Пришел уполномоченный Ржавый, ответственный за показательных детей, начал расследование с протоколом.
– А он первым начал, – сразу сказал острозубый. – Это всё он.
И показал на пузатого.
– Ты дрался? – ласково спросил Ржавый и даже с расстояния было заметно, чего ему это стоило.
Ржавый был многим противен в этом городе: видом своим и своей должностью. Он знал это, а оттого хотел понравиться. Старался вовсю. Делал неимоверные усилия. И был противен еще более.
– Дррр-рался, – радостно сказал пузатый: буква Р так и прокатилась по губам. – И еще буду.
– Я расскажу тогда, – с готовностью пообещал острозубый. – Приду и доложу.
И побежал следом, заглядывая в глаза.
– Фамилия? – спросил Ржавый.
– Горшок номер семь.
– Социальное положение?
– Из служащих.
– В плену был?
– Нет еще.
– Годишься, – сказал Ржавый. – Беру на заметку.
И острозубый поскакал назад на одной ножке.
– Доносчик, – загоревал Печальников. – Фискал. Смена смене.
Уполномоченный Ржавый объявился за его спиной, как из-под земли выпукнул, подпугнул для порядка:
– Печальников?
– Печальников, – уныло согласился тот.
– Видишь? Мы всё знаем. Всё! Фотограф?
– Фотограф.
– Ну? Ясно тебе?.. Жена – Фефела?
– Фефела.
– Понял, Печальников? От нас не уйдешь. И не пытайся.
Это Печальников и без него знал.
От них не уйдешь.
И побежал на почту сдавать телеграмму. Для слабого утешения.
"Держись! Наши уже на подходе"...
8
В крематории была игра. Давняя, привычная, по всякому разнообразная. Угадывать со своего балкона, кого там внизу хоронят.
Проигравший ставил бутылку.
Они улавливали на слух, как провожающие входят в зал, как плачут и перешептываются, интеллигентно сморкаются в платочки или шмыгают носами, кашляют или причитают, молчат в каменной тоске, молчат в равнодушной обязательности, говорят речи по бумажке или слова от сердца, стонут, рыдают, суматошатся при обмороке, пока не сойдутся с боков легкие створки, отсекая навсегда от живых, – всякое годилось для отгадки.
– Сыграем? – предложил Всячина. – На бутылку.
А сам уже косил в возбуждении слепым, хулиганистым глазом, как подсматривал за деревянный барьер.

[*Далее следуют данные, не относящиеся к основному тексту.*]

51. Enoyl-[acyl-carrier-protein] reductase (NADPH) (n-C16:1), EC 1.3.1.10
   H+ + NADPH + Trans-3-cis-9-palmitoleoyl-[acyl-carrier protein] -> Cis-hexadec-9-enoyl-[acyl-carrier protein] (n-C16:1) + NADP+  (cytosol)
   Genes: WP_054358201.1 or WP_054359196.1

52. Enoyl-[acyl-carrier-protein] reductase (NADPH) (n-C16:0), EC 1.3.1.10
   H+ + NADPH + Trans-Hexadec-2-enoyl-[acyl-carrier protein] -> NADP+ + Palmitoyl-ACP (n-C16:0ACP)  (cytosol)
   Genes: WP_054358201.1 or WP_054359196.1

53. Enoyl-[acyl-carrier-protein] reductase (NADPH) (n-C14:0), EC 2.3.1.86
   H+ + NADPH + Trans-Tetradec-2-enoyl-[acyl-carrier protein] -> Myristoyl-ACP (n-C14:0ACP) + NADP+  (cytosol)
   Genes: WP_054358201.1 or WP_054359196.1

54. Enoyl-[acyl-carrier-protein] reductase (NADPH) (n-C12:0), EC 2.3.1.86
   H+ + NADPH + Trans-Dodec-2-enoyl-[acyl-carrier protein] -> Dodecanoyl-ACP (n-C12:0ACP) + NADP+  (cytosol)
   Genes: WP_054358201.1 or WP_054359196.1

55. Enoyl-[acyl-carrier-protein] reductase (NADPH) (n-C10:0), EC 2.3.1.86
   H+ + NADPH + Trans-Dec-2-enoyl-[acyl-carrier protein] -> Decanoyl-ACP (n-C10:0ACP) + NADP+  (cytosol)
   Genes: WP_054358201.1 or WP_054359196.1

56. Trans-2-decenoyl-ACP isomerase
   Trans-Dec-2-enoyl-[acyl-carrier protein] <-> Cis-dec-3-enoyl-[acyl-carrier protein] (n-C10:1)  (cytosol)
   Genes: WP_054359198.1 or WP_054361390.1

57. 3-oxoacyl-[acyl-carrier-protein] synthase (n-C12:1), EC 2.3.1.41
   Cis-dec-3-enoyl-[acyl-carrier protein] (n-C10:1) + H+ + Malonyl-[acyl-carrier protein] -> 3-oxo-cis-dodec-5-enoyl-[acyl-carrier protein] + Acyl carrier protein + CO2  (cytosol)
   Genes: WP_054359197.1 or WP_054361048.1 or WP_054361127.1

58. 3-oxoacyl-[acyl-carrier-protein] reductase (n-C12:1), EC 1.1.1.100
   3-oxo-cis-dodec-5-enoyl-[acyl-carrier protein] + H+ + NADPH -> (R)-3-hydroxy-cis-dodec-5-enoyl-[acyl-carrier protein] + NADP+  (cytosol)
   Genes: WP_054357413.1 or WP_054358687.1 or WP_054360034.1 or WP_054360374.1 or WP_054360869.1 or WP_054361046.1

59. 3-hydroxyacyl-[acyl-carrier-protein] dehydratase (n-C12:1), EC 4.2.1.61
   (R)-3-hydroxy-cis-dodec-5-enoyl-[acyl-carrier protein] -> H2O + Trans-3-cis-5-dodecenoyl-[acyl-carrier protein]  (cytosol)
   Genes: WP_054359198.1 or WP_054361390.1

60. Enoyl-[acyl-carrier-protein] reductase (NADH) (n-C12:1), EC 1.3.1.9
   H+ + NADH + Trans-3-cis-5-dodecenoyl-[acyl-carrier protein] -> Cis-dodec-5-enoyl-[acyl-carrier protein] (n-C12:1) + NAD+  (cytosol)
   Genes: WP_054358201.1 or WP_054359196.1 or WP_054359643.1

61. 3-oxoacyl-[acyl-carrier-protein] synthase (n-C14:1), EC 2.3.1.41
   Cis-dodec-5-enoyl-[acyl-carrier protein] (n-C12:1) + H+ + Malonyl-[acyl-carrier protein] -> 3-oxo-cis-myristol-7-eoyl-[acyl-carrier protein] + Acyl carrier protein + CO2  (cytosol)
   Genes: WP_054359197.1 or WP_054361048.1 or WP_054361127.1

62. 3-oxoacyl-[acyl-carrier-protein] reductase (n-C14:1), EC 1.1.1.100
   3-oxo-cis-myristol-7-eoyl-[acyl-carrier protein] + H+ + NADPH -> (R)-3-hydroxy-cis-myristol-7-eoyl-[acyl-carrier protein] + NADP+  (cytosol)
   Genes: WP_054357413.1 or WP_054358687.1 or WP_054360034.1 or WP_054360374.1 or WP_054360869.1 or WP_054361046.1

63. 3-hydroxyacyl-[acyl-carrier-protein] dehydratase (n-C14:1), EC 4.2.1.61
   (R)-3-hydroxy-cis-myristol-7-eoyl-[acyl-carrier protein] -> H2O + Trans-3-cis-7-myristoleoyl-[acyl-carrier protein]  (cytosol)
   Genes: WP_054359198.1 or WP_054361390.1

64. Enoyl-[acyl-carrier-protein] reductase (NADH) (n-C14:1), EC 1.3.1.9
   H+ + NADH + Trans-3-cis-7-myristoleoyl-[acyl-carrier protein] -> NAD+ + Cis-tetradec-7-enoyl-[acyl-carrier protein] (n-C14:1)  (cytosol)
   Genes: WP_054358201.1 or WP_054359196.1 or WP_054359643.1

65. Enoyl-[acyl-carrier-protein] reductase (NADPH) (n-C14:1), EC 1.3.1.10
   H+ + NADPH + Trans-3-cis-7-myristoleoyl-[acyl-carrier protein] -> NADP+ + Cis-tetradec-7-enoyl-[acyl-carrier protein] (n-C14:1)  (cytosol)
   Genes: WP_054358201.1 or WP_054359196.1

66. Enoyl-[acyl-carrier-protein] reductase (NADPH) (n-C12:1), EC 1.3.1.10
   H+ + NADPH + Trans-3-cis-5-dodecenoyl-[acyl-carrier protein] -> Cis-dodec-5-enoyl-[acyl-carrier protein] (n-C12:1) + NADP+  (cytosol)
   Genes: WP_054358201.1 or WP_054359196.1

67. Enoyl-[acyl-carrier-protein] reductase (NADPH) (n-C8:0), EC 2.3.1.86
   H+ + NADPH + Trans-Oct-2-enoyl-[acyl-carrier protein] -> NADP+ + Octanoyl-ACP (n-C8:0ACP)  (cytosol)
   Genes: WP_054358201.1 or WP_054359196.1

68. Enoyl-[acyl-carrier-protein] reductase (NADPH) (n-C6:0), EC 2.3.1.86
   H+ + NADPH + Trans-Hex-2-enoyl-[acyl-carrier protein] -> Hexanoyl-ACP (n-C6:0ACP) + NADP+  (cytosol)
   Genes: WP_054358201.1 or WP_054359196.1

69. Enoyl-[acyl-carrier-protein] reductase (NADPH) (n-C4:0), EC 2.3.1.86
   But-2-enoyl-[acyl-carrier protein] + H+ + NADPH -> Butyryl-ACP (n-C4:0ACP) + NADP+  (cytosol)
   Genes: WP_054358201.1 or WP_054359196.1

70. D-alanine-D-alanine ligase (reversible), EC 6.3.2.4
   2 D-Alanine + ATP <-> ADP + D-Alanyl-D-alanine + H+ + Phosphate  (cytosol)
   Genes: WP_054357241.1 or WP_054361819.1

71. UDP-N-acetylmuramoyl-L-alanyl-D-glutamyl-meso-2,6-diaminopimeloyl-D-alanyl-D-alanine synthetase, EC 6.3.2.10
   D-Alanyl-D-alanine + ATP + UDP-N-acetylmuramoyl-L-alanyl-D-gamma-glutamyl-meso-2,6-diaminopimelate -> ADP + H+ + Phosphate + UDP-N-acetylmuramoyl-L-alanyl-D-glutamyl-meso-2,6-diaminopimeloyl-D-alanyl-D-alanine  (cytosol)
   Genes: WP_054357603.1

72. Phospho-N-acetylmuramoyl-pentapeptide-transferase (meso-2,6-diaminopimelate), EC 2.7.8.13
   Undecaprenyl phosphate + UDP-N-acetylmuramoyl-L-alanyl-D-glutamyl-meso-2,6-diaminopimeloyl-D-alanyl-D-alanine -> Undecaprenyl-diphospho-N-acetylmuramoyl-L-alanyl-D-glutamyl-meso-2,6-diaminopimeloyl-D-alanyl-D-alanine + UMP  (cytosol)
   Genes: WP_054357602.1

73. UDP-N-acetylglucosamine-N-acetylmuramyl-(pentapeptide)pyrophosphoryl-undecaprenol N-acetylglucosamine transferase, EC 2.4.1.227
   UDP-N-acetyl-D-glucosamine + Undecaprenyl-diphospho-N-acetylmuramoyl-L-alanyl-D-glutamyl-meso-2,6-diaminopimeloyl-D-alanyl-D-alanine -> H+ + Undecaprenyl-diphospho-N-acetylmuramoyl-(N-acetylglucosamine)-L-ala-D-glu-meso-2,6-diaminopimeloyl-D-ala-D-ala + UDP  (cytosol)
   Genes: WP_054357599.1

74. Fatty-acid-CoA ligase (decanoate transport via vectoral Co-A coupling)
   ATP [cytosol] + CoA [cytosol] + Decanoate (n-C10:0) [periplasm] + H+ [periplasm] -> AMP [cytosol] + Decanoyl-CoA (n-C10:0CoA) [cytosol] + H+ [cytosol] + Diphosphate [cytosol]
   Genes: WP_054357342.1 or WP_054357664.1 or WP_054357991.1 or WP_054359426.1 or WP_054360171.1 or WP_054360508.1 or WP_083463642.1 or WP_083463811.1

75. Fatty-acid-CoA thioesterase (decanoate), EC 3.1.2.2
   Decanoyl-CoA (n-C10:0CoA) + H2O -> CoA + Decanoate (n-C10:0) + H+  (cytosol)
   Genes: WP_054359251.1

76. Fatty-acid-CoA ligase (dodecanoate transport via vectoral Co-A coupling)
   ATP [cytosol] + CoA [cytosol] + Dodecanoate (n-C12:0) [periplasm] + H+ [periplasm] -> AMP [cytosol] + Dodecanoyl-CoA (n-C12:0CoA) [cytosol] + H+ [cytosol] + Diphosphate [cytosol]
   Genes: WP_054357342.1 or WP_054357664.1 or WP_054357991.1 or WP_054359426.1 or WP_054360171.1 or WP_054360508.1 or WP_083463642.1 or WP_083463811.1

77. Fatty-acid-CoA thioesterase (dodecanoate), EC 3.1.2.2
   Dodecanoyl-CoA (n-C12:0CoA) + H2O -> CoA + Dodecanoate (n-C12:0) + H+  (cytosol)
   Genes: WP_054359251.1

78. Fatty-acid-CoA ligase (tetradecanoate transport via vectoral Co-A coupling)
   ATP [cytosol] + CoA [cytosol] + H+ [periplasm] + Tetradecanoate (n-C14:0) [periplasm] -> AMP [cytosol] + H+ [cytosol] + Diphosphate [cytosol] + Tetradecanoyl-CoA (n-C14:0CoA) [cytosol]
   Genes: WP_054357342.1 or WP_054357664.1 or WP_054357991.1 or WP_054359426.1 or WP_054360171.1 or WP_054360508.1 or WP_083463642.1 or WP_083463811.1

79. Fatty-acid-CoA thioesterase (tetradecanoate), EC 3.1.2.2
   H2O + Tetradecanoyl-CoA (n-C14:0CoA) -> CoA + H+ + Tetradecanoate (n-C14:0)  (cytosol)
   Genes: WP_054359251.1 or WP_054361891.1

80. Fatty-acid-CoA ligase (tetradecenoate transport via vectoral Co-A coupling)
   ATP [cytosol] + CoA [cytosol] + H+ [periplasm] + Tetradecenoate (n-C14:1) [periplasm] -> AMP [cytosol] + H+ [cytosol] + Diphosphate [cytosol] + Tetradecenoyl-CoA (n-C14:1CoA) [cytosol]
   Genes: WP_054357342.1 or WP_054357664.1 or WP_054357991.1 or WP_054359426.1 or WP_054360508.1 or WP_083463642.1 or WP_083463811.1

81. Fatty-acid-CoA thioesterase (tetradecenoate)
   H2O + Tetradecenoyl-CoA (n-C14:1CoA) -> CoA + H+ + Tetradecenoate (n-C14:1)  (cytosol)
   Genes: WP_054359251.1

82. Fatty-acid-CoA ligase (hexadecanoate transport via vectoral Co-A coupling)
   ATP [cytosol] + CoA [cytosol] + H+ [periplasm] + Hexadecanoate (n-C16:0) [periplasm] -> AMP [cytosol] + H+ [cytosol] + Palmitoyl-CoA (n-C16:0CoA) [cytosol] + Diphosphate [cytosol]
   Genes: WP_054357342.1 or WP_054357664.1 or WP_054357991.1 or WP_054359426.1 or WP_054360171.1 or WP_054360508.1 or WP_083463642.1 or WP_083463811.1

83. Fatty-acid-CoA thioesterase (hexadecanoate), EC 3.1.2.22
   H2O + Palmitoyl-CoA (n-C16:0CoA) -> CoA + H+ + Hexadecanoate (n-C16:0)  (cytosol)
   Genes: WP_054359251.1 or WP_054361891.1

84. Fatty-acid-CoA ligase (hexadecenoate transport via vectoral Co-A coupling)
   ATP [cytosol] + CoA [cytosol] + H+ [periplasm] + Hexadecenoate (n-C16:1) [periplasm] -> AMP [cytosol] + H+ [cytosol] + Hexadecenoyl-CoA (n-C16:1CoA) [cytosol] + Diphosphate [cytosol]
   Genes: WP_054357342.1 or WP_054357664.1 or WP_054357991.1 or WP_054359426.1 or WP_054360508.1 or WP_083463642.1 or WP_083463811.1
Bostr.10273s0284, Bostr.10273s0288, Bostr.10273s0289, Bostr.10273s0294, Bostr.10273s0295, Bostr.10273s0296, Bostr.10273s0301, Bostr.10273s0302, Bostr.10273s0308, Bostr.10273s0311, Bostr.10273s0314, Bostr.10273s0325, Bostr.10273s0328, Bostr.10273s0336, Bostr.10273s0347, Bostr.10273s0349, Bostr.10273s0352, Bostr.10273s0355, Bostr.10273s0358, Bostr.10273s0360, Bostr.10273s0362, Bostr.10273s0374, Bostr.10273s0376, Bostr.10273s0381, Bostr.10273s0382,
Bostr.10273s0385, Bostr.10273s0393, Bostr.10273s0394, Bostr.10273s0397, Bostr.10273s0403, Bostr.10273s0405, Bostr.10273s0427, Bostr.10273s0430, Bostr.10273s0433, Bostr.10273s0444, Bostr.10273s0445, Bostr.10273s0452, Bostr.10273s0456, Bostr.10273s0460, Bostr.10273s0463, Bostr.10273s0464, Bostr.10273s0474, Bostr.10273s0488, Bostr.1040s0003, Bostr.1040s0004, Bostr.1040s0019, Bostr.1040s0022, Bostr.1040s0024, Bostr.1040s0026, Bostr.1040s0035,
Bostr.1040s0039, Bostr.1040s0066, Bostr.10638s0001, Bostr.10689s0019, Bostr.10689s0027, Bostr.10689s0039, Bostr.10689s0046, Bostr.10689s0051, Bostr.10689s0059, Bostr.10689s0060, Bostr.10689s0071, Bostr.10689s0075, Bostr.10689s0082, Bostr.10689s0083, Bostr.10689s0086, Bostr.10689s0088, Bostr.10689s0089, Bostr.10689s0090, Bostr.10689s0091, Bostr.10689s0101, Bostr.10689s0107, Bostr.10689s0108, Bostr.10689s0109, Bostr.10689s0123, Bostr.10689s0125,
Bostr.10689s0128, Bostr.10689s0135, Bostr.10689s0136, Bostr.11214s0001, Bostr.11214s0003, Bostr.11352s0001, Bostr.11488s0002, Bostr.11568s0004, Bostr.11568s0010, Bostr.11568s0022, Bostr.11568s0028, Bostr.11568s0029, Bostr.11568s0038, Bostr.11568s0039, Bostr.11568s0049, Bostr.11568s0052, Bostr.1166s0001, Bostr.11774s0002, Bostr.11774s0004, Bostr.11774s0005, Bostr.11793s0002, Bostr.11793s0007, Bostr.11793s0015, Bostr.11793s0017, Bostr.11793s0022,
Bostr.11793s0023, Bostr.11793s0037, Bostr.11793s0039, Bostr.11793s0041, Bostr.11793s0048, Bostr.11793s0052, Bostr.11793s0058, Bostr.11793s0063, Bostr.11793s0065, Bostr.11793s0080, Bostr.11793s0082, Bostr.11793s0085, Bostr.11793s0086, Bostr.11793s0092, Bostr.11793s0099, Bostr.11793s0102, Bostr.11793s0103, Bostr.11793s0106, Bostr.11793s0108, Bostr.11793s0115, Bostr.11793s0120, Bostr.11793s0121, Bostr.11793s0127, Bostr.12117s0001, Bostr.12135s0001,
Bostr.12228s0001, Bostr.12302s0005, Bostr.12302s0025, Bostr.12302s0026, Bostr.12302s0031, Bostr.12302s0043, Bostr.12302s0050, Bostr.12302s0061, Bostr.12302s0076, Bostr.12302s0078, Bostr.12302s0080, Bostr.12302s0092, Bostr.12302s0104, Bostr.12302s0108, Bostr.12302s0110, Bostr.12302s0114, Bostr.12302s0128, Bostr.12302s0130, Bostr.12302s0132, Bostr.12302s0134, Bostr.12302s0143, Bostr.12302s0145, Bostr.12302s0148, Bostr.12302s0150, Bostr.12302s0156,
Bostr.12468s0004, Bostr.12550s0002, Bostr.12587s0001, Bostr.12587s0003, Bostr.12645s0001, Bostr.12645s0010, Bostr.12645s0020, Bostr.12645s0023, Bostr.12645s0025, Bostr.12645s0027, Bostr.12645s0039, Bostr.12645s0042, Bostr.12659s0004, Bostr.12659s0005, Bostr.12659s0028, Bostr.12659s0036, Bostr.12659s0045, Bostr.12659s0063, Bostr.12659s0065, Bostr.12659s0075, Bostr.12659s0078, Bostr.12659s0079, Bostr.12659s0080, Bostr.12659s0083, Bostr.12659s0084,
Bostr.12659s0095, Bostr.12659s0102, Bostr.12659s0108, Bostr.12659s0116, Bostr.12659s0127, Bostr.12659s0128, Bostr.12659s0130, Bostr.12659s0136, Bostr.12659s0137, Bostr.12659s0156, Bostr.12659s0170, Bostr.12659s0193, Bostr.12659s0216, Bostr.12659s0219, Bostr.12659s0226, Bostr.12659s0231, Bostr.12659s0235, Bostr.12659s0244, Bostr.12659s0251, Bostr.12659s0256, Bostr.12659s0258, Bostr.12659s0261, Bostr.12659s0281, Bostr.12659s0285, Bostr.12659s0290,
Bostr.12659s0295, Bostr.12659s0297, Bostr.12659s0298, Bostr.12659s0313, Bostr.12659s0320, Bostr.12659s0328, Bostr.12659s0335, Bostr.12659s0343, Bostr.12659s0352, Bostr.12659s0353, Bostr.12659s0376, Bostr.12659s0378, Bostr.12659s0382, Bostr.12659s0389, Bostr.12659s0398, Bostr.12659s0399, Bostr.12659s0404, Bostr.12659s0407, Bostr.12659s0412, Bostr.12659s0414, Bostr.12659s0420, Bostr.12659s0423, Bostr.12722s0014, Bostr.12722s0021, Bostr.12722s0025,
Bostr.12911s0002, Bostr.12938s0005, Bostr.13083s0005, Bostr.13083s0013, Bostr.13083s0015, Bostr.13083s0022, Bostr.13083s0037, Bostr.13083s0040, Bostr.13083s0055, Bostr.13083s0056, Bostr.13083s0060, Bostr.13083s0062, Bostr.13129s0003, Bostr.13129s0010, Bostr.13129s0036, Bostr.13129s0038, Bostr.13129s0041, Bostr.13129s0042, Bostr.13129s0049, Bostr.13129s0054, Bostr.13129s0055, Bostr.13129s0062, Bostr.13129s0070, Bostr.13129s0071, Bostr.13129s0072,
Bostr.13129s0077, Bostr.13129s0090, Bostr.13129s0098, Bostr.13129s0099, Bostr.13129s0120, Bostr.13129s0129, Bostr.13129s0136, Bostr.13129s0142, Bostr.13129s0143, Bostr.13129s0145, Bostr.13129s0146, Bostr.13129s0152, Bostr.13129s0159, Bostr.13129s0166, Bostr.13129s0168, Bostr.13129s0177, Bostr.13129s0180, Bostr.13129s0184, Bostr.13129s0185, Bostr.13129s0194, Bostr.13129s0196, Bostr.13129s0198, Bostr.13129s0207, Bostr.13129s0215, Bostr.13129s0221,
Bostr.13129s0228, Bostr.13129s0232, Bostr.13129s0236, Bostr.13129s0237, Bostr.13129s0238, Bostr.13129s0254, Bostr.13129s0268, Bostr.13129s0276, Bostr.13129s0277, Bostr.13129s0288, Bostr.13129s0298, Bostr.13129s0303, Bostr.13129s0305, Bostr.13129s0306, Bostr.13129s0311, Bostr.13129s0313, Bostr.13129s0316, Bostr.13129s0324, Bostr.13129s0332, Bostr.13129s0352, Bostr.13129s0355, Bostr.13129s0366, Bostr.13129s0388, Bostr.13129s0398, Bostr.13129s0408,
Bostr.13129s0409, Bostr.13129s0413, Bostr.13129s0414, Bostr.13129s0427, Bostr.13129s0428, Bostr.13129s0431, Bostr.13129s0450, Bostr.13129s0463, Bostr.13129s0475, Bostr.13129s0479, Bostr.13129s0482, Bostr.13129s0485, Bostr.13129s0486, Bostr.13129s0490, Bostr.13129s0493, Bostr.13129s0494, Bostr.13129s0499, Bostr.13129s0502, Bostr.13129s0504, Bostr.13129s0505, Bostr.13130s0001, Bostr.13158s0010, Bostr.13158s0011, Bostr.13158s0012, Bostr.13158s0017,
Bostr.13158s0027, Bostr.13158s0049, Bostr.13158s0050, Bostr.13158s0058, Bostr.13158s0067, Bostr.13158s0072, Bostr.13158s0083, Bostr.13158s0097, Bostr.13158s0105, Bostr.13158s0108, Bostr.13158s0112, Bostr.13158s0114, Bostr.13158s0118, Bostr.13158s0126, Bostr.13158s0127, Bostr.13158s0135, Bostr.13158s0140, Bostr.13158s0142, Bostr.13158s0157, Bostr.13158s0159, Bostr.13158s0160, Bostr.13158s0183, Bostr.13158s0185, Bostr.13158s0189, Bostr.13158s0193,
Bostr.13158s0194, Bostr.13158s0196, Bostr.13158s0202, Bostr.13158s0208, Bostr.13158s0211, Bostr.13158s0214, Bostr.13158s0219, Bostr.13158s0234, Bostr.13158s0242, Bostr.13158s0248, Bostr.13158s0265, Bostr.13158s0286, Bostr.13158s0291, Bostr.13158s0296, Bostr.13158s0299, Bostr.13158s0303, Bostr.13158s0304, Bostr.13158s0313, Bostr.13158s0315, Bostr.13158s0317, Bostr.13158s0321, Bostr.13158s0324, Bostr.13158s0328, Bostr.13158s0330, Bostr.13158s0332,
Bostr.13158s0333, Bostr.13158s0338, Bostr.13158s0339, Bostr.13158s0344, Bostr.13158s0355, Bostr.13175s0005, Bostr.13175s0020, Bostr.13175s0024, Bostr.13175s0032, Bostr.13175s0033, Bostr.13175s0034, Bostr.13175s0044, Bostr.13175s0045, Bostr.13175s0047, Bostr.13175s0050, Bostr.13175s0057, Bostr.13175s0059, Bostr.13175s0063, Bostr.13175s0071, Bostr.13175s0075, Bostr.13175s0076, Bostr.13175s0077, Bostr.13175s0090, Bostr.13175s0098, Bostr.13175s0103,
Bostr.13208s0003, Bostr.13208s0006, Bostr.13208s0008, Bostr.13208s0015, Bostr.13208s0020, Bostr.13208s0021, Bostr.13208s0022, Bostr.13208s0036, Bostr.13208s0037, Bostr.13208s0044, Bostr.13208s0046, Bostr.13208s0048, Bostr.13275s0001, Bostr.13404s0001, Bostr.13404s0020, Bostr.13404s0022, Bostr.13404s0025, Bostr.13404s0029, Bostr.13404s0042, Bostr.13404s0046, Bostr.13404s0049, Bostr.13404s0053, Bostr.13404s0083, Bostr.13671s0003, Bostr.13671s0033,
Bostr.13671s0034, Bostr.13671s0036, Bostr.13671s0043, Bostr.13671s0044, Bostr.13671s0051, Bostr.13671s0053, Bostr.13671s0063, Bostr.13671s0078, Bostr.13671s0097, Bostr.13671s0103, Bostr.13671s0110, Bostr.13671s0114, Bostr.13671s0117, Bostr.13671s0131, Bostr.13671s0139, Bostr.13671s0153, Bostr.13671s0157, Bostr.13671s0170, Bostr.13671s0175, Bostr.13671s0198, Bostr.13671s0201, Bostr.13671s0211, Bostr.13671s0216, Bostr.13671s0221, Bostr.13671s0222,
Bostr.13671s0232, Bostr.13671s0236, Bostr.13671s0242, Bostr.13671s0243, Bostr.13671s0244, Bostr.13671s0252, Bostr.13671s0256, Bostr.13671s0264, Bostr.13671s0268, Bostr.13671s0285, Bostr.13671s0287, Bostr.13671s0291, Bostr.13671s0295, Bostr.13671s0326, Bostr.13671s0352, Bostr.13671s0353, Bostr.13671s0355, Bostr.13671s0370, Bostr.13671s0375, Bostr.13671s0386, Bostr.13671s0391, Bostr.13671s0394, Bostr.13671s0406, Bostr.13671s0407, Bostr.13671s0420,
Bostr.13671s0421, Bostr.13671s0440, Bostr.13671s0443, Bostr.13671s0445, Bostr.13671s0456, Bostr.13671s0457, Bostr.13671s0462, Bostr.13671s0467, Bostr.13671s0468, Bostr.13671s0470, Bostr.13671s0471, Bostr.13671s0474, Bostr.13671s0476, Bostr.13671s0479, Bostr.13671s0483, Bostr.13671s0486, Bostr.13709s0001, Bostr.13722s0002, Bostr.13944s0002, Bostr.14419s0012, Bostr.14419s0014, Bostr.14419s0018, Bostr.14419s0028, Bostr.14419s0031, Bostr.14419s0035,
Bostr.14419s0048, Bostr.14419s0050, Bostr.14419s0052, Bostr.14419s0054, Bostr.14419s0061, Bostr.14419s0062, Bostr.14419s0064, Bostr.14419s0069, Bostr.14419s0070, Bostr.14419s0075, Bostr.14419s0078, Bostr.14547s0019, Bostr.14547s0026, Bostr.14547s0031, Bostr.1460s0003, Bostr.1460s0016, Bostr.1460s0020, Bostr.1460s0021, Bostr.1460s0040, Bostr.1460s0043, Bostr.1460s0063, Bostr.1460s0064, Bostr.1460s0079, Bostr.1460s0090, Bostr.1460s0093,
Bostr.1460s0095, Bostr.1460s0096, Bostr.1460s0102, Bostr.1460s0103, Bostr.1460s0110, Bostr.1460s0116, Bostr.1460s0117, Bostr.1460s0131, Bostr.1460s0132, Bostr.1460s0135, Bostr.1460s0140, Bostr.1460s0141, Bostr.1460s0145, Bostr.1460s0146, Bostr.1460s0149, Bostr.1460s0150, Bostr.1460s0151, Bostr.1460s0152, Bostr.1460s0153, Bostr.1460s0154, Bostr.1460s0156, Bostr.1460s0158, Bostr.1460s0159, Bostr.1460s0160, Bostr.1460s0170,
Bostr.1460s0176, Bostr.1460s0192, Bostr.1460s0204, Bostr.14881s0004, Bostr.15089s0002, Bostr.15374s0004, Bostr.15374s0007, Bostr.15654s0004, Bostr.15654s0009, Bostr.15654s0011, Bostr.15654s0017, Bostr.15654s0018, Bostr.15654s0023, Bostr.15654s0025, Bostr.15654s0033, Bostr.15654s0037, Bostr.15654s0040, Bostr.15654s0044, Bostr.15654s0046, Bostr.15654s0047, Bostr.15654s0056, Bostr.15654s0059, Bostr.15654s0060, Bostr.15654s0061, Bostr.15654s0080,
Bostr.15654s0087, Bostr.15654s0088, Bostr.15654s0095, Bostr.15697s0003, Bostr.15697s0006, Bostr.15697s0008, Bostr.15697s0010, Bostr.15697s0016, Bostr.15697s0017, Bostr.15697s0018, Bostr.15697s0025, Bostr.15697s0033, Bostr.15697s0036, Bostr.15697s0043, Bostr.15697s0045, Bostr.15697s0051, Bostr.15697s0056, Bostr.15697s0058, Bostr.15697s0059, Bostr.15697s0061, Bostr.15697s0062, Bostr.15697s0064, Bostr.15697s0070, Bostr.15697s0076, Bostr.15697s0082,
Bostr.15697s0094, Bostr.15697s0110, Bostr.15697s0118, Bostr.15697s0119, Bostr.15697s0120, Bostr.15697s0122, Bostr.15697s0129, Bostr.15697s0138, Bostr.15697s0139, Bostr.15697s0147, Bostr.15697s0153, Bostr.15697s0154, Bostr.15697s0158, Bostr.15697s0161, Bostr.15697s0163, Bostr.15697s0164, Bostr.15697s0168, Bostr.15697s0172, Bostr.15697s0178, Bostr.15697s0179, Bostr.15697s0191, Bostr.15697s0193, Bostr.15697s0195, Bostr.15697s0203, Bostr.15697s0218,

– Сыграем, – согласились с охотой.
И зачастили от нетерпения.
Отворились нараспашку высокие двери, как перед напиравшей толпой, и – на слух – в зал вошли многие.
Не шаркали подошвами по полу, не выступали затрудненно непослушными ногами, не сипели, задохнувшись от волнения: молодые – не старые.
Кто-то пробежал вприпрыжку, чтобы занять место поближе: любопытный – не родственник.
Шушукнулись пару раз. Ахнули изумленно – не горестно. И затихли.